## [Exercise brief]
With both ends included, repeat exactly the lines of the entries below from the one containing "JJJ15_07185: peptidylprolyl isomerase" down to the one containing "Organism: Yersinia pestis", and no others.

## [Information given]
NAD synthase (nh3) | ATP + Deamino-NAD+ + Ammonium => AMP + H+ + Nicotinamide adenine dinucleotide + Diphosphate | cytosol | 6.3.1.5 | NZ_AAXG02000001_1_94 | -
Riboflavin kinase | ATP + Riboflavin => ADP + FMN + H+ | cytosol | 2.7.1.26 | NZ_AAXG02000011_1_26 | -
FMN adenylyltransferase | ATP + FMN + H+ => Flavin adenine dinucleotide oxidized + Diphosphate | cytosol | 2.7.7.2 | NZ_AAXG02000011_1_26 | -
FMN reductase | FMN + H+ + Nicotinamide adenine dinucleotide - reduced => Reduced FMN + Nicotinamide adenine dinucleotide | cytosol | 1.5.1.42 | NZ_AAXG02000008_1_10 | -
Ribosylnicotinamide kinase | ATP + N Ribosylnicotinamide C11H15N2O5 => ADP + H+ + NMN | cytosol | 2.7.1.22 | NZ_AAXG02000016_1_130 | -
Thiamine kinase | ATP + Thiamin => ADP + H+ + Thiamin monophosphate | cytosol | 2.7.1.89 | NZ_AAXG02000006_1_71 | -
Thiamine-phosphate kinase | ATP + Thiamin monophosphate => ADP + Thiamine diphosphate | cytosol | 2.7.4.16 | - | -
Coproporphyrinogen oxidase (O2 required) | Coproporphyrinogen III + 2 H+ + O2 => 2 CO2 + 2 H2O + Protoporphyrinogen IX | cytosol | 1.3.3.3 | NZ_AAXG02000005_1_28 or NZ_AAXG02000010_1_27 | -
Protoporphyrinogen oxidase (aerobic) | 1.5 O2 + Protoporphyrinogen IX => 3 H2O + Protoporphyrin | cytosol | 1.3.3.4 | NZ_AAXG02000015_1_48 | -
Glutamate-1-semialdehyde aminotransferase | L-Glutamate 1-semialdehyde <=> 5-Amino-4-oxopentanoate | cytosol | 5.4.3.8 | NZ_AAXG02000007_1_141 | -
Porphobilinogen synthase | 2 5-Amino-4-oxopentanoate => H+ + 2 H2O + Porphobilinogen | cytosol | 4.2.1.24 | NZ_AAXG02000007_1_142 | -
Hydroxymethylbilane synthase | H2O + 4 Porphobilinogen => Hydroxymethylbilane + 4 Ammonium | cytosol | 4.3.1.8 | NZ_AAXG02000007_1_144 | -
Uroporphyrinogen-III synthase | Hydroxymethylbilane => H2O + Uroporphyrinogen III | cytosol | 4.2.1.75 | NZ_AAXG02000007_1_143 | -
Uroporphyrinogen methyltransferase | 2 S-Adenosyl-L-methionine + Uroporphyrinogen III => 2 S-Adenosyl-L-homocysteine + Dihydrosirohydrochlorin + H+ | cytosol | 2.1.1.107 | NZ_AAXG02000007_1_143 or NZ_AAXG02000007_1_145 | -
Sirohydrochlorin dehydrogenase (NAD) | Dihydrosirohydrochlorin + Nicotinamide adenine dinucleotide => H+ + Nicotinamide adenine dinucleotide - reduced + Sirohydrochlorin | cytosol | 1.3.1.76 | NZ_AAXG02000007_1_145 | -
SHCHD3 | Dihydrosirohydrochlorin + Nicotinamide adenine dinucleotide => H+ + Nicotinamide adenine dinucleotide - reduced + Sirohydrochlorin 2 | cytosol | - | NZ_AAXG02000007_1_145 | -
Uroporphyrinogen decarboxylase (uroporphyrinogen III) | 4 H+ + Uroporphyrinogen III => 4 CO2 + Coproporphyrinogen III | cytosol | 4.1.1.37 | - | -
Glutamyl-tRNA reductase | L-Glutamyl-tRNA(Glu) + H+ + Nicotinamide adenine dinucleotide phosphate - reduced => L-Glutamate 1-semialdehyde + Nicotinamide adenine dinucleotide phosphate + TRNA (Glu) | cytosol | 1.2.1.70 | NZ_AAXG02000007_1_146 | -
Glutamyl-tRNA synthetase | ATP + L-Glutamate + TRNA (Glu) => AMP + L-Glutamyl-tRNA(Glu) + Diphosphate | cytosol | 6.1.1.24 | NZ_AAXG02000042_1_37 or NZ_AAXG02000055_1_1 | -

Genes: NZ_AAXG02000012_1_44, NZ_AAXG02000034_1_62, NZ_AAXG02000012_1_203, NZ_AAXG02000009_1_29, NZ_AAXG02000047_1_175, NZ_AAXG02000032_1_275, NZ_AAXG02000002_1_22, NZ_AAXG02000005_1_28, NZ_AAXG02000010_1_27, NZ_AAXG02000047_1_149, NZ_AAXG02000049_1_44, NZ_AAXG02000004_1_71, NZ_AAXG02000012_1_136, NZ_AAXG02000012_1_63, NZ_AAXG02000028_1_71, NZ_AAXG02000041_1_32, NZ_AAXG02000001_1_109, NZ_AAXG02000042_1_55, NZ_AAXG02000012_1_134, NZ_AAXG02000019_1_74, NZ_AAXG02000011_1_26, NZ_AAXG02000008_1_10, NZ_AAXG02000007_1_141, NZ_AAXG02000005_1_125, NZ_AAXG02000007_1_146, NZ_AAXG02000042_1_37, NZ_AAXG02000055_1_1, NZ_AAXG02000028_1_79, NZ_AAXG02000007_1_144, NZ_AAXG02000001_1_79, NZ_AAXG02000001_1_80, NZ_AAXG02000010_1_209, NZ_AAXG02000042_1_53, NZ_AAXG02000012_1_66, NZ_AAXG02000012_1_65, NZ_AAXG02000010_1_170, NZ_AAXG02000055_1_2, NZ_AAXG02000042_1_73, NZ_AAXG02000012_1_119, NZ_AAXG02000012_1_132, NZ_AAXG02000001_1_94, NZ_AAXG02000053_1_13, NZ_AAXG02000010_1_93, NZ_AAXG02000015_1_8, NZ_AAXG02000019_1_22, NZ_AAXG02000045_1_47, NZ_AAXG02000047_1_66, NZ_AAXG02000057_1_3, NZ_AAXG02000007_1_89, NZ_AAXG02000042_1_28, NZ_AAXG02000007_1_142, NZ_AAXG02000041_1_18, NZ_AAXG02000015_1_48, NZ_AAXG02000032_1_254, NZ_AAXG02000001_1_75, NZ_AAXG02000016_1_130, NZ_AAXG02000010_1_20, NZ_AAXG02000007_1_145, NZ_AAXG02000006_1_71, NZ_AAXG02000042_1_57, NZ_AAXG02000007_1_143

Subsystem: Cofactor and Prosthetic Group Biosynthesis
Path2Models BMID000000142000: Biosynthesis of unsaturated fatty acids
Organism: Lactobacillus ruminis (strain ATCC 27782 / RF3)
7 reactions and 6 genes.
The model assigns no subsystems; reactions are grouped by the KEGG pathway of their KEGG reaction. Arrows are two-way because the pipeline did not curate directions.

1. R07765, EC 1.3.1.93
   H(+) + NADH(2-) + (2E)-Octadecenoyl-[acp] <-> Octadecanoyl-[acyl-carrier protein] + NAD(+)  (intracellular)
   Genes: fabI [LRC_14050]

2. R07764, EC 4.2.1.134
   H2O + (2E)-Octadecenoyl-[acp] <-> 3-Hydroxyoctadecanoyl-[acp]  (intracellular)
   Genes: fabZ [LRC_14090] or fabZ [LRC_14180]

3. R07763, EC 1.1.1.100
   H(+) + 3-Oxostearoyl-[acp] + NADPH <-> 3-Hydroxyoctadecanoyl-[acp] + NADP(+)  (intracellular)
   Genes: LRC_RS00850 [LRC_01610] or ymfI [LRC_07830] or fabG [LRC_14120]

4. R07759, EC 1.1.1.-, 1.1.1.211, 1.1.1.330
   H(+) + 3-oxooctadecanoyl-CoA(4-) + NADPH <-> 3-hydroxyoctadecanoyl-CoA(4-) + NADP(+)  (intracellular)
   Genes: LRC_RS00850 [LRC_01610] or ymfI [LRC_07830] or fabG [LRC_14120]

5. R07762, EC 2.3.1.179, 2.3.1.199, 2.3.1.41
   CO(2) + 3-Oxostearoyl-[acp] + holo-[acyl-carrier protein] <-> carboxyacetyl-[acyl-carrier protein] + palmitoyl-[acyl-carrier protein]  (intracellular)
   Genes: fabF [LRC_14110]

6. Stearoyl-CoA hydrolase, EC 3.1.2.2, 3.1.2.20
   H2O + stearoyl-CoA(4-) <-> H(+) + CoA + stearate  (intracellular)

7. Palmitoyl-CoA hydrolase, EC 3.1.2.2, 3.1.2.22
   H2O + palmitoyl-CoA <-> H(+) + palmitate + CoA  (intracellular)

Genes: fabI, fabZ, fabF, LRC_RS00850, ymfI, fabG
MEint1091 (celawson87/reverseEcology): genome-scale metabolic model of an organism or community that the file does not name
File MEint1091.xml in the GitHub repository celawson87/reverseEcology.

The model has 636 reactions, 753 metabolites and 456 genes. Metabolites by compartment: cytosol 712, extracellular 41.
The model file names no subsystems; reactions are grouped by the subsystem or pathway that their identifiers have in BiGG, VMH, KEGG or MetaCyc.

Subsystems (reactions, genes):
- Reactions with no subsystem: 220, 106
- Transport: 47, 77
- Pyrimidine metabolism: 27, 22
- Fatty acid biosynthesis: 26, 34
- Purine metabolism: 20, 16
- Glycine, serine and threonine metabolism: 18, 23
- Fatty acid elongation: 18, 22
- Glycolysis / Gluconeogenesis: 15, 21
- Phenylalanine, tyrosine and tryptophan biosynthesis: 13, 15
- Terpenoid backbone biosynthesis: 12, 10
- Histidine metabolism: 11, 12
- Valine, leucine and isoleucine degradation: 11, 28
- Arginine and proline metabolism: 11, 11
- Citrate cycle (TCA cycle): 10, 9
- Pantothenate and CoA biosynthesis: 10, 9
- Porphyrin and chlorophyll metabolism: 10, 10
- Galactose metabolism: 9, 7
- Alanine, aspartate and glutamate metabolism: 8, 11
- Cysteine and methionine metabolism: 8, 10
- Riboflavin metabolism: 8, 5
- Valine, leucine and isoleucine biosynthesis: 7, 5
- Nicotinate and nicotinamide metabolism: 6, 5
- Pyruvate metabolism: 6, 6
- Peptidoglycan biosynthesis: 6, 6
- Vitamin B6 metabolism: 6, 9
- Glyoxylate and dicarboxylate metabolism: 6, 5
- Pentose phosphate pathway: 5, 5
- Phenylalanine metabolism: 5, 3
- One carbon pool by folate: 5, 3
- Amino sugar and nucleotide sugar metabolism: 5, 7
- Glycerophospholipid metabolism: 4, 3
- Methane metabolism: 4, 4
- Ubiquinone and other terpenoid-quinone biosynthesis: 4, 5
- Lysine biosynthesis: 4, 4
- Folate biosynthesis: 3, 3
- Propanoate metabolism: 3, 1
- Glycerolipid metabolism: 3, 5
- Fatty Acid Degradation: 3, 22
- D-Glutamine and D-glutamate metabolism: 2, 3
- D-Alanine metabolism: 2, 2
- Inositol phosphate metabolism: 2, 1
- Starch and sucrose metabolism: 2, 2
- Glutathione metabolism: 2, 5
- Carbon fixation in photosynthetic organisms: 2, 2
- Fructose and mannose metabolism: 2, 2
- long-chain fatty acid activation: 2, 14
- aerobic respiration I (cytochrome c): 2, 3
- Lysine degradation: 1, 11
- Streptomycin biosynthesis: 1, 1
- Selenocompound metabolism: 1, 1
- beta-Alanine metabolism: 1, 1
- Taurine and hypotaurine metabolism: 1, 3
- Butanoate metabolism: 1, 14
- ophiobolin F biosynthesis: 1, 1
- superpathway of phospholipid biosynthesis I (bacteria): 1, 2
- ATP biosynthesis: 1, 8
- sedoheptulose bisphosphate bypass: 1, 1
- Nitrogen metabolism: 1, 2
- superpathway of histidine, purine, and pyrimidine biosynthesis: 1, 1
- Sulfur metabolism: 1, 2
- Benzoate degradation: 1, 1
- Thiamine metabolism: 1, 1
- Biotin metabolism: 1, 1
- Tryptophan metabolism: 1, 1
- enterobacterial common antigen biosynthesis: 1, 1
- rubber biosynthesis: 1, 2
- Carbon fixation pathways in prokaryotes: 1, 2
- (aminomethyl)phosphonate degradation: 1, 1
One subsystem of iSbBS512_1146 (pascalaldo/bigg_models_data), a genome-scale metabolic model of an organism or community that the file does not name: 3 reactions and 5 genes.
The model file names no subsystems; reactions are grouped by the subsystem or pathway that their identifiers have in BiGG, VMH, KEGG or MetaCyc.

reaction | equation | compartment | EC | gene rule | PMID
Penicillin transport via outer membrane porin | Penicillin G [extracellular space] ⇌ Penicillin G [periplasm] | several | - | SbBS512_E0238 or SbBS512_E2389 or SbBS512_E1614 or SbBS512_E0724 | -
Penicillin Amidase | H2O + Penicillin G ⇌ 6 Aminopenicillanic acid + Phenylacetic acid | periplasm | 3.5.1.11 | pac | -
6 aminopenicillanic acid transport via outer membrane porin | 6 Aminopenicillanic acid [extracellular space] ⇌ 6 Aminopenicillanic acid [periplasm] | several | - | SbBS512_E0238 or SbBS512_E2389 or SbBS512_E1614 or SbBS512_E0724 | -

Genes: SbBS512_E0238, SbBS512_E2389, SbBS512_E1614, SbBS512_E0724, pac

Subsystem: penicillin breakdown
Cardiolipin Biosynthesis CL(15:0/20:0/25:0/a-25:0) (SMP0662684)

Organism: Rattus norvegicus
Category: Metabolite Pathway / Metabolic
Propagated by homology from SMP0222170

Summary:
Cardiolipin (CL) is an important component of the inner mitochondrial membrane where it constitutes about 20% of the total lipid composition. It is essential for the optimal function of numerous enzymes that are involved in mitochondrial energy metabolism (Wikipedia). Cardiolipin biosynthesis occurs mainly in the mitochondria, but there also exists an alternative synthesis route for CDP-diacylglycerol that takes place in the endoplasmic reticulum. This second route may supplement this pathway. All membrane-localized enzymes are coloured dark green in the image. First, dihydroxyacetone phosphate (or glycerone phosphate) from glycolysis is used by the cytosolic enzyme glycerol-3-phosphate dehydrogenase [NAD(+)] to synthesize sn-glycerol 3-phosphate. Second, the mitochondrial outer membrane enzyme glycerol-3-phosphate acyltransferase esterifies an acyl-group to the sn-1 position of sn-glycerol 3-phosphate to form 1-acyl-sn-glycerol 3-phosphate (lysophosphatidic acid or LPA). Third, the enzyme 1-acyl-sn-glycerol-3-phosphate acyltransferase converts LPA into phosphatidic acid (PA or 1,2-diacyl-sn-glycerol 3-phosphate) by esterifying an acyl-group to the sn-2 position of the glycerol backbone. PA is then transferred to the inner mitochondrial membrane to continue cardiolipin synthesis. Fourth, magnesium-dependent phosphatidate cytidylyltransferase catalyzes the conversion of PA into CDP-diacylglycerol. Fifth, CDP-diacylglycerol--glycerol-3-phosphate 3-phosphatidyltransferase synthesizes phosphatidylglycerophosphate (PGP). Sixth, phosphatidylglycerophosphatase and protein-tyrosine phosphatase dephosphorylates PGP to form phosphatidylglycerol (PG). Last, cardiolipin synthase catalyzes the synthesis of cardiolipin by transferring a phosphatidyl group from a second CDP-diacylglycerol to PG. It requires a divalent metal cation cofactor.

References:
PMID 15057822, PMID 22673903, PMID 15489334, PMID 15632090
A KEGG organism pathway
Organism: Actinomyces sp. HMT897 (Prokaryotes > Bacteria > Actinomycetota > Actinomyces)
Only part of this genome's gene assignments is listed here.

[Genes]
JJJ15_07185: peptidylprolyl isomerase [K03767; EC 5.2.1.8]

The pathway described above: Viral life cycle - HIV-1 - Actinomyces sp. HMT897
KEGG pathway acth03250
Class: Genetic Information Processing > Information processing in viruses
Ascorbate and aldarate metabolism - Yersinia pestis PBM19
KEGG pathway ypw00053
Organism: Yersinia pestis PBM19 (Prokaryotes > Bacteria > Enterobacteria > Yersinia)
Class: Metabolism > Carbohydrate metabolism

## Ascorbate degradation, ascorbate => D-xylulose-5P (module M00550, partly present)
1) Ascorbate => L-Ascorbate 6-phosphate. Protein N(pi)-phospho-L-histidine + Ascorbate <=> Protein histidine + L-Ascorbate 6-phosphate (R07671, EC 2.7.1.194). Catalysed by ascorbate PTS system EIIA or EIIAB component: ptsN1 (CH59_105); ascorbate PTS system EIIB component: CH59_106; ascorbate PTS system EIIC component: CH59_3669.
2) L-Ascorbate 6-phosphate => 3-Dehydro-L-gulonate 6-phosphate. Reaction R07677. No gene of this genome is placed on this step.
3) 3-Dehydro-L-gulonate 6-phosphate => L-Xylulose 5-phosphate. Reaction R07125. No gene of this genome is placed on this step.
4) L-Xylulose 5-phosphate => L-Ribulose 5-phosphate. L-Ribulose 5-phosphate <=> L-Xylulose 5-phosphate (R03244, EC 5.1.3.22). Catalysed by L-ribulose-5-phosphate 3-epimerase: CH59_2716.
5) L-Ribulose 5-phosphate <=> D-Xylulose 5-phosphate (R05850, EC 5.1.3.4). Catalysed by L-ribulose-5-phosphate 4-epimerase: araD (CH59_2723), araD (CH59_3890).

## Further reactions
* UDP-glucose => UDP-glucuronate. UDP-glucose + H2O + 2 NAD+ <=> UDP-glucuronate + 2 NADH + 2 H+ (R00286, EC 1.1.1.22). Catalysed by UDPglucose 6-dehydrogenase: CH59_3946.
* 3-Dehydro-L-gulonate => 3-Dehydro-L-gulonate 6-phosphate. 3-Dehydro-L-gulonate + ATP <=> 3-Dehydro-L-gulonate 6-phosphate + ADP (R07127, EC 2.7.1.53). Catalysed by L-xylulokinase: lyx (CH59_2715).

## [The answer]
JJJ15_07185: peptidylprolyl isomerase [K03767; EC 5.2.1.8]

The pathway described above: Viral life cycle - HIV-1 - Actinomyces sp. HMT897
KEGG pathway acth03250
Class: Genetic Information Processing > Information processing in viruses
Ascorbate and aldarate metabolism - Yersinia pestis PBM19
KEGG pathway ypw00053
Organism: Yersinia pestis PBM19 (Prokaryotes > Bacteria > Enterobacteria > Yersinia)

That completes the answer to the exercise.